McKay has proposed a Mars mission that would include drilling 10 meters or more into frozen Martian soil to extract specimens that might contain evidence of ancient, long-dead microbes.
"Imagine the future," he said in the 22 September lecture at AAAS headquarters in Washington, D.C. "We drill down in Mars and pull up a core of ice-rich permafrost with gooey brown stuff in it. We could then ask the question: 'Was that stuff ever alive?'"
Laboratory tests could look for amino acids and other biological compounds that are common to all life on Earth. That could confirm that the material was once alive.
"If it's alien, none of these (laboratory) methods will work," he said. "We need to develop a more general way to search for life."
The NASA researcher said that a case can be made to not send humans to Mars until scientists can conduct a thorough, robotic search for evidence of Martian life. Otherwise, the evidence could be obscured by contamination.

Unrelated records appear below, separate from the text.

Organism: Caenorhabditis elegans
Source: WormEnrichr library GO Biological Process AutoRIF
Set type: genes linked to the term through PubMed papers that mention both

Genes (56):
acbp-1, acdh-1, acdh-11, acer-1, acox-1.1, acox-1.2, acs-1, acs-2, acs-20, acs-22, acs-4, acs-7, adh-1, ahcy-1, cblc-1, cra-1, daf-12, daf-16, daf-22, dgat-2, eef-2, enpl-1, F15E6.3, fard-1, fat-6,
fat-7, ftt-2, gst-4, hsp-4, icl-1, K07C5.2, klf-3, let-721, maa-1, mboa-6, mboa-7, mce-1, mdt-15, mmaa-1, mmab-1, mmcm-1, mpk-1, ndx-8, nhr-23, nhr-25, nhr-64, pcca-1, pccb-1, prdx-2, prx-5,
ran-1, sbp-1, tcer-1, vit-2, vit-5, xnd-1

Set: acyl-CoA metabolic process (GO:0006637)
Organism: Homo sapiens
Source: DisGeNET, all sources
Class: Disease or Syndrome

Score 0.1 to 0.3 (6):
- CYP1B1 (cytochrome P450 family 1 subfamily B member 1)
- FOXC1 (forkhead box C1)
- FOXE3 (forkhead box E3)
- PAX6 (paired box 6)
- PITX2 (paired like homeodomain 2)
- OVOL2 (ovo like zinc finger 2)

Score below 0.1, mostly text-mined (1):
- CD46 (CD46 molecule)

Disease: Anterior synechiae
UMLS: C0152252
Relations of Homo sapiens IPO9 in MSigDB transcription factor motif sets, through Pathway Commons

IPO9 has its expression controlled by E2F1; LEF1; NRF1; SP1; TFDP1.
TMEM158 LARS2 LIMD1 SACM1L ENSG00000230530 LZTFL1 AC099782.2 CXCR6 ENSG00000288718 LRRC2 FAM240A SETD2 ENSG00000227398 PTPN23 PTPN23-DT ELP6 SMARCC1 DHX30 RPS27P30 CDC25A ZNF589 CCDC51 TREX1 SLC26A6 CELSR3
ENSG00000228350 NCKIPSD ENSG00000285416 DALRD3 NDUFAF3 QRICH1 ENSG00000290315 QARS1 USP19 KLHDC8B IHO1 C3orf62 USP4 TCTA ENSG00000290318 DAG1 ENSG00000235120 APEH IP6K1 MIR5193 RBM5 GNAI2 MIR5787 LINC03143 LSMEM2
IFRD2 HYAL3 NAA80 HYAL1 HYAL2 RASSF1 RASSF1-AS1 ENSG00000235058 CISH MAPKAPK3 DOCK3 MIR4787 RBM15B DCAF1 TEX264 LOC124906237 IQCF3 PARP3 RRP9 ABHD14B ABHD14A-ACY1 ABHD14A ENSG00000272762 ACY1 DUSP7
POC1A TWF2-DT TWF2 PPM1M PHF7 BAP1 NISCH NT5DC2 GNL3 PBRM1 GLT8D1 SPCS1 NEK4 ITIH1 STIMATE STIMATE-MUSTN1 SFMBT1 ENSG00000280417 RFT1 PRKCD TKT DCP1A CACNA2D3-AS1 AC121764.1 CCDC66
ARHGEF3 AC097358.2 ARF4 ENSG00000272146 SLMAP AC137936.1 ENSG00000283511 DNASE1L3 ABHD6 RPP14 HTD2 PXK PDHB KCTD6 AC116036.2 CFAP20DC ENSG00000243295 PTPRG CEP15 PTPRG-AS1 PSMD6 ADAMTS9-AS2 KBTBD8 AC020655.1 SUCLG2
SUCLG2-DT EOGT ENSG00000244513 MITF SHQ1 GXYLT2 PPP4R2 LINC02047 GBE1 AC129807.1 LINC03214 RN7SKP284 LINC00506 CHMP2B CGGBP1 C3orf38 RNU6-712P RNU6-488P NSUN3 DHFR2 EPHA6 LOC124909397 RIOX2 AC026100.1 OR5H4P
CLDND1 CLDND1-AS1 CPOX ST3GAL6 ENSG00000239445 DCBLD2 AC091212.1 LINC00973 ENSG00000184220 TBC1D23 AC129803.1 NIT2 TMEM45A TFG ZBTB11 ZBTB11-AS1 RPL24 ENSG00000244119 NFKBIZ ALCAM ENSG00000242759 DUBR LINC00635 CD47 IFT57
MYH15 CIP2A DZIP3 PHLDB2 SLC9C1 CD200 GTPBP8 AC074044.1 RMP64 SIDT1 QTRT2 CCDC191 ZBTB20 AC092468.1 LSAMP B4GALT4 ARHGAP31 ARHGAP31-AS1 TMEM39A POGLUT1 TIMMDC1 ADPRH ENSG00000272967 GSK3B GSK3B-DT
MIR198 RABL3 GTF2E1 STXBP5L AC072026.2 ARPC1AP1 MIX23 WDR5B ENSG00000242531 WDR5B-DT PARP9 DTX3L PDIA5 AC112503.1 MYLK UMPS ENSG00000288713 ITGB5 HEG1 OSBPL11 ROPN1B SLC41A3 SLC41A3-AS1 ALDH1L1 ALDH1L1-AS2
LOC105374088 AC063919.1 KLF15 TXNRD3 CHCHD6 RCC2P4 PLXNA1 ENSG00000243016 ENSG00000289641 ENSG00000290035 PRR20G TPRA1 MCM2 PODXL2 ENSG00000285600 KBTBD12 SEC61A1 RNU2-37P RUVBL1-AS1 RUVBL1 EEFSEC ENSG00000239405 RPN1 EFCC1 JMJD4P1
ISY1 ISY1-RAB43 ENSG00000288996 CNBP LOC105374101 H1-10 EFCAB12 PLXND1 ENSG00000249846 FAM86HP COL6A5 ASTE1 NEK11 ENSG00000250129 MRPL3 LOC105374114 BCL2L12P1 CPNE4 NPHP3 NPHP3-AS1 NPHP3-ACAD11 BFSP2 CDV3 SRPRB AC080128.2
ENSG00000240006 AMOTL2 KY EPHB1 PPP2R3A MSL2 PCCB STAG1 STAG1-DT SLC35G2 NCK1 NCK1-DT DBR1 ARMC8 MRAS CEP70 ENSG00000174715 PIK3CB MRPS22 PRR23A COPB2 COPB2-DT NMNAT3 AC016933.1 PXYLP1
ENSG00000249540 RASA2 RNF7 ENSG00000285558 ATP1B3 GK5 XRN1 TRPC1 AC072028.1 PCOLCE2 PAQR9 PAQR9-AS1 AC018450.1 SLC9A9 DIPK2A PLSCR4 PLSCR2 PLSCR1 HLTF HLTF-AS1 AC093001.2 AC108751.4 EEF1A1P45 WWTR1 WWTR1-AS1
COMMD2 PFN2 AC117386.2 TSC22D2 SERP1 EIF2A ERICH6 ERICH6-AS1 ENSG00000244265 AC078816.1 MBNL1-AS1 LOC102724289 AC117394.2 ENSG00000289885 LINC02877 DHX36 LOC124906350 MME ENSG00000239443 MISO1 TIPARP LINC00886 LINC02029 ENSG00000289409 AC092944.1
VEPH1 ENSG00000277143 MLF1 MLF1-DT RARRES1 LOC100287290 IQCJ-SCHIP1 IL12A IFT80 SMC4 KPNA4 KRT8P12 PPM1L ENSG00000260572 B3GALNT1 NMD3 SPTSSB ZBBX PDCD10 SERPINI1 GOLIM4 ENSG00000206120 MYNN LRRC34 LRRIQ4
PRKCI EIF5A2 AC061708.1 PLD1 FNDC3B LINC02068 NAP1L5P1 ECT2 ENSG00000237645 AC104640.1 TBL1XR1 ZMAT3 PIK3CA PIK3CA-DT KCNMB3 ZNF639 ENSG00000289574 GNB4 RPL29P34 TTC14 TTC14-DT CCDC39-AS1 CCDC39 DCUN1D1 MCCC1
MCF2L2 KLHL6-AS1 ENSG00000243584 KLHL24 YEATS2 MAP6D1 PARL RPSAP31 ENSG00000283765 ABCC5 HTR3E VWA5B2 ALG3 EEF1AKMT4 EEF1AKMT4-ECE2 CAMK2N2 FAM131A EPHB3 AC107294.1 AC107294.3 C3orf70 TMEM41A TMEM41A-DT TRA2B EIF4A2
SNORD2 AC112907.3 ST6GAL1 RPL39L BCL6 ENSG00000289331 ENSG00000290021 AC108681.1 TPRG1 ENSG00000234076 P3H2 P3H2-AS1 CLDN1 PLAAT1 OPA1 EEF1A1P23 LINC02026 LOC102724877 ENSG00000289385 HES1 LSG1 FAM151AP1 LINC01972 LINC01968 XXYLT1
PPP1R2 AC069213.1 APOD AC124944.3 TFRC PCYT1A DYNLT2B TM4SF19-AS1 ENSG00000272741 TM4SF19 ENSG00000273331 ZDHHC1P1 RNF168 FBXO45 WDR53 ENSG00000232065 NRROS ENSG00000288990 PIGX CEP19 PAK2 SENP5 ENSG00000289446 NCBP2 NCBP2AS2
PIGZ MELTF-AS1 AC128709.1 LRCH3 DRC9 RPL35A LMLN ZNF718 ZNF141 ENSG00000251535 AC079140.6 PIGG ZNF721 ATP5ME MYL5 PCGF3 PCGF3-AS1 SLC26A1 FGFRL1 ENSG00000215367 SPON2 CTBP1-DT MAEA UVSSA SLBP
LETM1 NSD2 NELFA ASPNAT POLN HAUS3 ENSG00000290263 MXD4 ZFYVE28 TNIP2 SH3BP2 ADD1 NOP14 GRK4 LRPAP1 TMEM128 ENSG00000289032 STX18 STX18-AS1 RN7SKP113 STK32B LINC01587 EVC2 WFS1 PPP2R2C
MRFAP1 MRFAP1L1 BLOC1S4 TBC1D14 AC097382.3 GRPEL1 MIR4274 AC104825.1 ACOX3 AC105345.1 FAM86KP LOC105369250 ENSG00000284648 FAM86MP AC105916.1 HS3ST1 ENSG00000287778 ENSG00000250634 CPEB2 CPEB2-DT AC099550.1 FBXL5 BST1 FGFBP2 ZEB2P1
AC104656.1 LDB2 QDPR LAP3 FAM184B NCAPG DCAF16 LCORL ENSG00000279379 PACRGL ADGRA3 ENSG00000289201 DHX15 ENSG00000248444 ANAPC4 SLIRPP2 RBPJ ENSG00000251325 ENSG00000288940 ENSG00000251182 AC116611.1 AC093606.1 ARAP2 ARAP2-AS1 MIR1255B1
# Abnormality of the tonsils

Organism: Homo sapiens
Source: DisGeNET, all sources
Class: Anatomical Abnormality

Score 0.1 to 0.3 (12):
ARVCF, BTK, COMT, GP1BB, IDUA, RREB1, SCN8A, TBX1, HIRA, UFD1, SEC24C, JMJD1C

UMLS: C4021975
Organism: Drosophila melanogaster
Source: FlyBase gene groups

Members (28):
Ak6, bor, c12.2, Cdc6, CG12010, CG13185, CG1354, CG14183, CG1598, CG16789, CG5776, CG8520, Coq8, Dcr-2, Ku80, Ns1, Orc1, Orc4, Orc5, pch2, Pex1, Pex6, rad50, sick, smid,
TER94, Torsin, Vps4

Gene group: Unclassified atpases (ATPASE-U)
Identifier: FBgg0001600
Parent terms: subgroup of Atpases (ATPASE)
# pancytopenia due to IKZF1 mutations

Organism: Homo sapiens
Source: GenCC gene-disease validity submissions

Genes (1):
- IKZF1 (IKAROS family zinc finger 1): strong (autosomal dominant, Ambry Genetics); definitive (autosomal dominant, ClinGen) PMID:7585946 PMID:8986714; definitive (autosomal dominant, Illumina) PMID:2892782 PMID:12871645; strong (autosomal dominant, Labcorp Genetics (formerly Invitae)) PMID:26981933 PMID:27939403; 2 more

Identifier: MONDO:0014810
MC-IXC
Homo sapiens, Harmonizome dataset COSMIC Cell Line Gene Mutation Profiles

Set type: cell line
Association: gene-cell line associations by mutation of gene in cell line
Measurement: gene mutation by data aggregation

Genes (306):
SPTBN2, P2RY4, RXRA, FAM170A, GRIA3, HUWE1, MAGEA10, DAPK2, HS3ST3B1, TP53, RAI14, PRAMEF1, SSU72, MICALL1, DLEC1, ZNF425, GZF1, GALK2, CTNNA3, DNAH6, KLHDC8B, CSF2RB, ZNF84, ASXL1, ASB7,
ZNF254, PCDH12, ESR1, GAD1, MAN2B2, MDGA2, SLC19A1, NOP58, MKRN1, TMEM131, GET3, ADAMTSL2, KCND3, EYS, BHLHE41, INPP5E, STARD3NL, KIF18B, HECW2, OTOF, ABCA2, KMT2A, PHF8, OR4C15, PCDHA2,
SYNPO2, GPC6, USP42, MEI1, ZNF592, FBN3, XDH, SYNM, SNX25, BCL9L, CLDN2, ZNF19, IGF2, ZNF230, DENND1C, FYCO1, BDH1, AHNAK, KLHL1, BAX, MSN, BCAP29, ABCG2, KIAA1210, IPO9,
POLQ, VTCN1, DENND1B, STK36, SVOPL, ABCA4, ARRB1, ZC2HC1B, PDE4DIP, ADAMTS19, COL4A2, PLXNB3, TUBGCP2, SLC6A7, KIF17, PSMB7, UNC93A, SPATA31F2P, MED13, SERHL2, CEP76, GLCCI1, KRTAP10-12, LRATD1, ADCY8,
FHDC1, COLGALT2, GRAMD1C, TG, OR4M1, MYBPC3, GGA1, CHRNA1, RCBTB2, CYP27B1, SLC12A1, APBB2, LRRIQ1, EEPD1, SIM2, PSMC2, NLRP9, DOCK3, SLC7A3, OR2AE1, WDR17, LY6E, OR6C1, UTS2, CRYBA2,
RESP18, UBL7, MEOX2, MCM8, GLB1L3, DYNC1H1, ENDOD1, GFAP, SDHA, SLC29A4, PTTG2, SPCS3, GH1, ALDH6A1, CYP2A7, FAM168A, EPB41L1, ESX1, WWC3, NEK10, PDE4A, B4GALNT2, ATR, CFAP46, MSMO1,
NUCB2, LRP1B, NIPAL1, RC3H2, CHD1, ABCC9, ADGRL1, EBNA1BP2, INPP5F, TRO, MAML3, SACS, POTED, CITED1, PIGR, RB1, HSF1, FAT3, PRF1, SLC10A3, UBR5, TTN, CTAGE1, GMPPB, TRAFD1,
RNF10, SIPA1L3, KCNJ2, RALGAPA1, USP32, INO80D, DOCK6, NR5A2, SMARCA2, TPCN2, BIRC2, FDFT1, FREM1, SOS2, ABHD14B, ASXL3, ZFHX2, SCN11A, XRCC6, HERC2, SLC44A2, IGSF10, ADRA2B, KIAA1671, SRSF10,
ZNF750, MUC4, PDE6B, ZNF532, PCDHB2, DNAH14, ARID3B, KCNG4, PPP1R21, GJA4, TXNDC2, HCAR1, LONP1, PLPP1, PIKFYVE, TACSTD2, ADAMTS7, AADACL4, ANKS3, KIAA1755, MTIF2, ZNF560, TP73, TMC8, SSH2,
TMOD1, LOXHD1, PIWIL1, SPAG17, OCRL, CAD, EXD3, AP5Z1, SLC71A2, RNF144B, NOSTRIN, PELP1, NANOS3, ZNF568, ANKDD1A, ABHD15, CACNA1H, GPR162, SLC2A14, ELN, SPTBN5, MYO5A, OTUD7B, H1-2, PARD3,
CHST14, CNTNAP5, MMP26, CTSA, SPDEF, RPAP1, TMEM14A, TSLP, ANKRD18A, TEPSIN, DAZAP1, PIK3C2B, ARFGEF3, SBK1, BPIFA1, ZNF69, CAMTA1, FOXD4, NTAN1, AKAP9, FERMT1, SYNE1, TIGD5, RIN3, ITPA,
SUN2, MGRN1, NELFA, L3MBTL2, MYO7A, RBBP5, CLRN2, RPL29, SPATA7, KLHL13, ITPK1, QTRT2, BRAT1, CYB561D1, OR5AC2, CALR3, NR2C2, ARHGAP4, AGPAT2, KRTAP15-1, HYDIN, RHPN2, DDX12P, CLTC, TAF2,
CORO7, PKD1, OBSCN, AMOTL2, LIG3, TMSB4X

"With humans on Mars, contamination is inevitable," he said. "If we go to Mars and find that there was a second Genesis, what about all that contamination? It would be bad if we had to admit that in our first step out into the universe, we came across an alien life form and we killed it."
McKay said that robotic rovers sent to Mars have already carried bacteria there. Sterilizing levels of ultraviolet radiation on the Martian surface would kill any exposed Earth microbe. But if it is shielded, such as inside a rover, bacteria could still be alive, although unable to reproduce due to the Mars' deep, dry cold.
If the mission is designed with this in mind, then contamination of Mars, even from human surface exploration, he said, can be reversed if we decide it is necessary. "We decontaminate Mars by removing all material that could shield UV light," said McKay.
The more serious Earth-contamination threat comes from drilling beneath the Martian surface.
"Anything we do in the subsurface of Mars has to be rigorously sterilized," McKay said. Earth microbes introduced into underground aquifers of Mars are shielded from the lethal UV radiation and could reproduce, he added, causing "irreversible contamination."
AAAS established the Dialogue on Science, Ethics, and Religion (DoSER) in 1995 to facilitate communication between scientific and religious communities. DoSER builds on AAAS's long-standing commitment to relate scientific knowledge and technological development to the purposes and concerns of society at large. The objectives are to contribute to the level of scientific understanding in religious communities and to promote multidisciplinary education and scholarship of the ethical and religious implications of advancements in science and technology.